Od przedmiotów wolę kolekcjonować przeżycia. Łapać wrażenia i zapisywać je w pamięci. Być w ruchu, by doznawać oraz doznawać, by przeżywać. Smaki, zapachy, widoki i zapisane w nich emocje. Nie zatrzymywać się, by nie dawać sobie szansy znudzenia. Czasem gnać za wrażeniem i emocją na złamanie karku, czasem spacerować wolno wśród łagodnych bodźców. Dać sobie szansę na przeżycie własnego życia, na jego pełne, dogłębne doświadczenie.

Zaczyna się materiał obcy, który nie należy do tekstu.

Lysine degradation in Franconibacter helveticus
Subsystem of 357240.5 (emmamglass/ProbioticsAndWomensHealth), a genome-scale metabolic model of Franconibacter helveticus. It holds 3 reactions and 3 genes.
The model file names no subsystems; reactions are grouped by the subsystem or pathway that their identifiers have in BiGG, VMH, KEGG or MetaCyc.

reaction | equation | compartment | EC | gene rule | PMID
rxn20057_c: Lysine Decarboxylase | L-Lysine + H+ -> Cadaverine + CO2 | cytosol | 4.1.1.18 | csz:CSSP291_14590 | -
rxn00321_c: L-Lysine 2,3-aminomutase | L-Lysine <-> L-beta-Lysine | cytosol | 5.4.3.2 | tgr:Tgr7_1231 | -
rxn01729_c: glutarate-semialdehyde:NAD+ oxidoreductase | 5-Oxopentanoate + H2O + NAD <-> Glutarate + NADH + 2 H+ | cytosol | 1.2.1.20 | ccon:AFK62_01985 | -

Genes: csz:CSSP291_14590, tgr:Tgr7_1231, ccon:AFK62_01985
One subsystem of EMBL GEMs Tsukamurella paurometabola DSM 20162, a genome-scale metabolic model of Tsukamurella paurometabola DSM 20162: 17 reactions and 17 genes.
The model file names no subsystems; reactions are grouped by the subsystem or pathway that their identifiers have in BiGG, VMH, KEGG or MetaCyc.

1. 3-hydroxyisobutyryl-CoA hydrolase, EC 3.1.2.4
   H2O + (S)-3-Hydroxyisobutyryl-CoA -> CoA + H+ + 3-Hydroxy-2-methylpropanoate  (cytosol)
   Genes: WP_013126075.1

2. 3-hydroxyisobutyrate dehydrogenase, EC 1.1.1.35
   NAD+ + 3-Hydroxy-2-methylpropanoate -> H+ + NADH + (S)-Methylmalonate semialdehyde  (cytosol)
   Genes: WP_013127668.1

3. Acetolactate synthase, EC 2.2.1.6
   H+ + 2 Pyruvate -> (S)-2-Acetolactate + CO2  (cytosol)
   Genes: WP_013127475.1 and WP_013127476.1

4. Acyl CoA dehydrogenase  isobutyryl CoA, EC 1.3.99.2
   O2 + 2 Isobutyryl-CoA -> 2 H2O + 2 2-Methylprop-2-enoyl-CoA  (cytosol)
   Genes: WP_013126493.1 or WP_013126749.1 or WP_013127904.1

5. Dihydroxy-acid dehydratase (2,3-dihydroxy-3-methylbutanoate), EC 4.2.1.9
   (R)-2,3-Dihydroxy-3-methylbutanoate -> 3-Methyl-2-oxobutanoate + H2O  (cytosol)
   Genes: WP_013127478.1

6. 2-isopropylmalate synthase, EC 2.3.3.13
   3-Methyl-2-oxobutanoate + Acetyl-CoA + H2O -> 3-Carboxy-3-hydroxy-4-methylpentanoate + CoA + H+  (cytosol)
   Genes: WP_013128550.1

7. 2-isopropylmalate hydratase, EC 4.2.1.33
   2-Isopropylmaleate + H2O <-> 3-Carboxy-3-hydroxy-4-methylpentanoate  (cytosol)
   Genes: (WP_013126198.1 and WP_013126199.1) or (WP_013127459.1 and WP_041944447.1)

8. Valine transaminase, EC 2.6.1.6
   2-Oxoglutarate + L-Valine <-> 3-Methyl-2-oxobutanoate + L-Glutamate  (cytosol)
   Genes: WP_013126179.1

9. Isoleucine transaminase, EC 2.6.1.42
   2-Oxoglutarate + L-Isoleucine <-> (S)-3-Methyl-2-oxopentanoate + L-Glutamate  (cytosol)
   Genes: WP_013126179.1

10. Leucine transaminase, EC 2.6.1.67
   2-Oxoglutarate + L-Leucine <-> 4-Methyl-2-oxopentanoate + L-Glutamate  (cytosol)
   Genes: WP_013126179.1

11. 3-isopropylmalate dehydrogenase, EC 1.1.1.85
   3-Carboxy-2-hydroxy-4-methylpentanoate + NAD+ -> 3-Carboxy-4-methyl-2-oxopentanoate + H+ + NADH  (cytosol)
   Genes: WP_013127467.1

12. 2-Oxo-4-methyl-3-carboxypentanoate decarboxylation, EC 1.1.1.85
   3-Carboxy-4-methyl-2-oxopentanoate + H+ -> 4-Methyl-2-oxopentanoate + CO2  (cytosol)
   Genes: spontaneous

13. 3-isopropylmalate dehydratase, EC 4.2.1.33
   3-Carboxy-2-hydroxy-4-methylpentanoate <-> 2-Isopropylmaleate + H2O  (cytosol)
   Genes: (WP_013126198.1 and WP_013126199.1) or (WP_013127459.1 and WP_041944447.1)

14. L-threonine deaminase, EC 4.3.1.19
   L-Threonine -> 2-Oxobutanoate + Ammonium  (cytosol)
   Genes: WP_013126625.1

15. 2-aceto-2-hydroxybutanoate synthase, EC 2.2.1.6
   2-Oxobutanoate + H+ + Pyruvate -> (S)-2-Aceto-2-hydroxybutanoate + CO2  (cytosol)

16. Ketol-acid reductoisomerase (2-Acetolactate), EC 1.1.1.86
   (S)-2-Aceto-2-hydroxybutanoate + H+ + NADPH <-> (R)-2,3-Dihydroxy-3-methylpentanoate + NADP+  (cytosol)
   Genes: WP_041944448.1

17. Dihydroxy-acid dehydratase (2,3-dihydroxy-3-methylpentanoate), EC 4.2.1.9
   (R)-2,3-Dihydroxy-3-methylpentanoate -> (S)-3-Methyl-2-oxopentanoate + H2O  (cytosol)
   Genes: WP_013127478.1

Genes: WP_013126075.1, WP_013127475.1, WP_013127476.1, WP_013126493.1, WP_013126749.1, WP_013127904.1, WP_013127478.1, WP_013127668.1, WP_013126179.1, WP_013127467.1, WP_013126198.1, WP_013126199.1, WP_013127459.1, WP_041944447.1, WP_013128550.1, WP_041944448.1, WP_013126625.1

Subsystem: Valine, leucine, and isoleucine metabolism
EMBL GEMs Salinicoccus qingdaonensis CGMCC 1 8895: Glutamate metabolism
Organism: Salinicoccus qingdaonensis CGMCC 1 8895
3 reactions and 5 genes.
The model file names no subsystems; reactions are grouped by the subsystem or pathway that their identifiers have in BiGG, VMH, KEGG or MetaCyc.

- ATP + L-Glutamate + Ammonium → ADP + L-Glutamine + H+ + Phosphate in the cytosol. Glutamine synthetase (EC 6.3.1.2), encoded by WP_092984363.1 or WP_092984499.1.
- 2-Oxoglutarate + L-Glutamine + H+ + Nicotinamide adenine dinucleotide - reduced → 2 L-Glutamate + Nicotinamide adenine dinucleotide in the cytosol. Glutamate synthase  NADH2 (EC 1.4.1.14), encoded by WP_092987283.1 and WP_092987284.1.
- L-Glutamate + H2O + Nicotinamide adenine dinucleotide → 2-Oxoglutarate + H+ + Nicotinamide adenine dinucleotide - reduced + Ammonium in the cytosol. Glutamate dehydrogenase  NAD (EC 1.4.1.4), encoded by WP_092985830.1.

Już nie trwam w równowadze, obecnie to trwanie byłoby tylko ułudą. Falująca rzeczywistość umożliwia utrzymanie równowagi, harmonii tylko poprzez ruch - arytmiczny, niesynchroniczny ruch. Zmianę miejsc, czasów i innych pozornych stałych.
Zbieram, wrzucam do pamięci kolejne wspólne momenty, ulotne chwile. Pamiętam zapach, który dawno już zwietrzał, nie umiem go opisać, ale czując, wracam momentalnie do tego, z czym się wiązał. Pamiętam drobiazgi, szczegóły - fakturę skóry, zmarszczkę, która pojawia się w czasie uśmiechu, kolor nieba, wystające obojczyki. Momenty wzruszenia, gdy na nowo zaczynam czuć się istotna.
Jestem szczęśliwa. Mam plany i marzenia, mam do czego dążyć. Jest pięknie.
Jestem szczęśliwa. Mam plany i marzenia, mam do czego dążyć. Jest pięknie.